blankName (saracardoso/Metabolic_Models): Acylglycerides metabolism
Organism: Homo sapiens
21 reactions and 39 genes.

1. MAR00001, EC 3.1.1.34, 3.1.1.23
   chylomicron -> chylomicron remnant + 77243 TAG-chylomicron pool  (extracellular)
   Genes: MGLL or ABHD12 or SDC1 or HSPG2 or ABHD6 or LPL or GPIHBP1
   Evidence: PMID 3942763, 1279089, 5057882, 8728311, 16200213 Closed in the default model.

2. MAR00002, EC 3.1.1.34
   H2O + TAG-chylomicron pool -> 1,2-diacylglycerol-chylomicron pool + fatty acid-chylomicron pool  (extracellular)
   Genes: LPL Closed in the default model.

3. MAR00003, EC 3.1.1.3
   1,2-diacylglycerol-chylomicron pool + H2O -> 1-acylglycerol-chylomicron pool + fatty acid-chylomicron pool  (extracellular)
   Genes: PNPLA4 or LIPE or PNPLA3 or LIPG or AADAC or DAGLA or DAGLB or LIPC or CEL or PNLIP or PNPLA2 or LIPF or PNLIPRP1 or PNLIPRP3 or PNLIPRP2
   Evidence: PMID 11040182, 1379598, 11812220, 15224187 Closed in the default model.

4. MAR00005, EC 3.1.1.23
   1-acylglycerol-chylomicron pool + H2O -> glycerol + fatty acid-chylomicron pool  (cytosol)
   Genes: MGLL or ABHD12 or ABHD6
   Evidence: PMID 2318975, 15272052, 8526865, 889853, 9341166

5. MAR00449, EC 1.1.5.3
   FAD + sn-glycerol-3-phosphate -> DHAP + FADH2  (mitochondria)
   Genes: GPD2
   Evidence: PMID 7821823, 8687421, 8163052

6. MAR00668, EC 3.1.1.3
   1,2-diacylglycerol-LD-PI pool + H2O -> 1-acylglycerol-LD-PI pool + H+ + fatty acid pool  (cytosol)
   Genes: PNPLA4 or LIPE or PNPLA3 or LIPG or AADAC or DAGLA or DAGLB or LIPC or CEL or PNLIP or PNPLA2 or LIPF or PNLIPRP1 or PNLIPRP3 or PNLIPRP2
   Evidence: PMID 11812220, 15224187

7. MAR00683, EC 3.1.1.23
   1-acylglycerol-LD-PI pool + H2O -> glycerol + H+ + fatty acid pool  (cytosol)
   Genes: MGLL or ABHD12 or ABHD6
   Evidence: PMID 15272052, 8526865, 889853, 9341166

8. MAR00669, EC 3.1.1.3
   1,2-diacylglycerol-LD-PC pool + H2O -> 1-acylglycerol-LD-PC pool + H+ + fatty acid pool  (cytosol)
   Genes: PNPLA4 or LIPE or PNPLA3 or LIPG or AADAC or DAGLA or DAGLB or LIPC or CEL or PNLIP or PNPLA2 or LIPF or PNLIPRP1 or PNLIPRP3 or PNLIPRP2
   Evidence: PMID 11812220, 15224187

9. MAR00680, EC 3.1.1.23
   1-acylglycerol-LD-PC pool + H2O -> glycerol + H+ + fatty acid pool  (cytosol)
   Genes: MGLL or ABHD12 or ABHD6
   Evidence: PMID 15272052, 8526865, 889853, 9341166

10. MAR00670, EC 3.1.1.3
   1,2-diacylglycerol-LD-PE pool + H2O -> 1-acylglycerol-LD-PE pool + H+ + fatty acid pool  (cytosol)
   Genes: PNPLA4 or LIPE or PNPLA3 or LIPG or AADAC or DAGLA or DAGLB or LIPC or CEL or PNLIP or PNPLA2 or LIPF or PNLIPRP1 or PNLIPRP3 or PNLIPRP2
   Evidence: PMID 11812220, 15224187

11. MAR00681, EC 3.1.1.23
   1-acylglycerol-LD-PE pool + H2O -> glycerol + H+ + fatty acid pool  (cytosol)
   Genes: MGLL or ABHD12 or ABHD6
   Evidence: PMID 15272052, 8526865, 889853, 9341166

12. MAR00671, EC 3.1.1.3
   1,2-diacylglycerol-LD-PS pool + H2O -> 1-acylglycerol-LD-PS pool + H+ + fatty acid pool  (cytosol)
   Genes: PNPLA4 or LIPE or PNPLA3 or LIPG or AADAC or DAGLA or DAGLB or LIPC or CEL or PNLIP or PNPLA2 or LIPF or PNLIPRP1 or PNLIPRP3 or PNLIPRP2
   Evidence: PMID 11812220, 15224187

13. MAR00682, EC 3.1.1.23
   1-acylglycerol-LD-PS pool + H2O -> glycerol + H+ + fatty acid pool  (cytosol)
   Genes: MGLL or ABHD12 or ABHD6
   Evidence: PMID 15272052, 8526865, 889853, 9341166

14. MAR00672, EC 3.1.1.3
   1,2-diacylglycerol-LD-SM pool + H2O -> 1-acylglycerol-LD-SM pool + H+ + fatty acid pool  (cytosol)
   Genes: PNPLA4 or LIPE or PNPLA3 or LIPG or AADAC or DAGLA or DAGLB or LIPC or CEL or PNLIP or PNPLA2 or LIPF or PNLIPRP1 or PNLIPRP3 or PNLIPRP2
   Evidence: PMID 11812220, 15224187

15. MAR00684, EC 3.1.1.23
   1-acylglycerol-LD-SM pool + H2O -> glycerol + H+ + fatty acid pool  (cytosol)
   Genes: MGLL or ABHD12 or ABHD6
   Evidence: PMID 15272052, 8526865, 889853, 9341166

16. MAR07588, EC 2.3.1.42
   DHAP + acyl-CoA pool -> acylglycerone-phosphate + CoA  (cytosol)
   Genes: GNPAT

17. MAR00604, EC 2.7.1.107
   1,2-diacylglycerol-LD-TAG pool + ATP -> ADP + H+ + phosphatidate-LD-TAG pool  (cytosol)
   Genes: DGKG or DGKA or DGKD or DGKH or DGKB or DGKQ or DGKZ or DGKE or DGKI or DGKK Closed in the default model.

18. MAR00605, EC 2.3.1.20, 2.3.1.22
   1,2-diacylglycerol-LD-TAG pool + acyl-CoA pool -> CoA + TAG-LD pool  (cytosol)
   Genes: DGAT2 or MOGAT3 or MOGAT1 or MOGAT2 or DGAT1
   Evidence: PMID 9789033 Closed in the default model.

19. MAR00665, EC 3.1.1.3
   H2O + TAG-LD pool -> 1,2-diacylglycerol-LD-TAG pool + H+ + fatty acid pool  (cytosol)
   Genes: PNPLA4 or LIPE or PNPLA3 or LIPG or AADAC or DAGLA or DAGLB or LIPC or CEL or PNLIP or PNPLA2 or LIPF or PNLIPRP1 or PNLIPRP3 or PNLIPRP2
   Evidence: PMID 11812220, 15224187 Closed in the default model.

20. MAR00667, EC 3.1.1.3
   1,2-diacylglycerol-LD-TAG pool + H2O -> 1-acylglycerol-LD-TG1 pool + H+ + fatty acid pool  (cytosol)
   Genes: PNPLA4 or LIPE or PNPLA3 or LIPG or AADAC or DAGLA or DAGLB or LIPC or CEL or PNLIP or PNPLA2 or LIPF or PNLIPRP1 or PNLIPRP3 or PNLIPRP2
   Evidence: PMID 11812220, 15224187

21. MAR00679, EC 3.1.1.23
   1-acylglycerol-LD-TG1 pool + H2O -> glycerol + H+ + fatty acid pool  (cytosol)
   Genes: MGLL or ABHD12 or ABHD6
   Evidence: PMID 15272052, 8526865, 889853, 9341166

------------------------------------------------

=== Task to complete ===
Pull every line containing "chylomicron" from the entries above and copy it.

=== Result for this task ===
   chylomicron -> chylomicron remnant + 77243 TAG-chylomicron pool  (extracellular)
   H2O + TAG-chylomicron pool -> 1,2-diacylglycerol-chylomicron pool + fatty acid-chylomicron pool  (extracellular)
   1,2-diacylglycerol-chylomicron pool + H2O -> 1-acylglycerol-chylomicron pool + fatty acid-chylomicron pool  (extracellular)
   1-acylglycerol-chylomicron pool + H2O -> glycerol + fatty acid-chylomicron pool  (cytosol)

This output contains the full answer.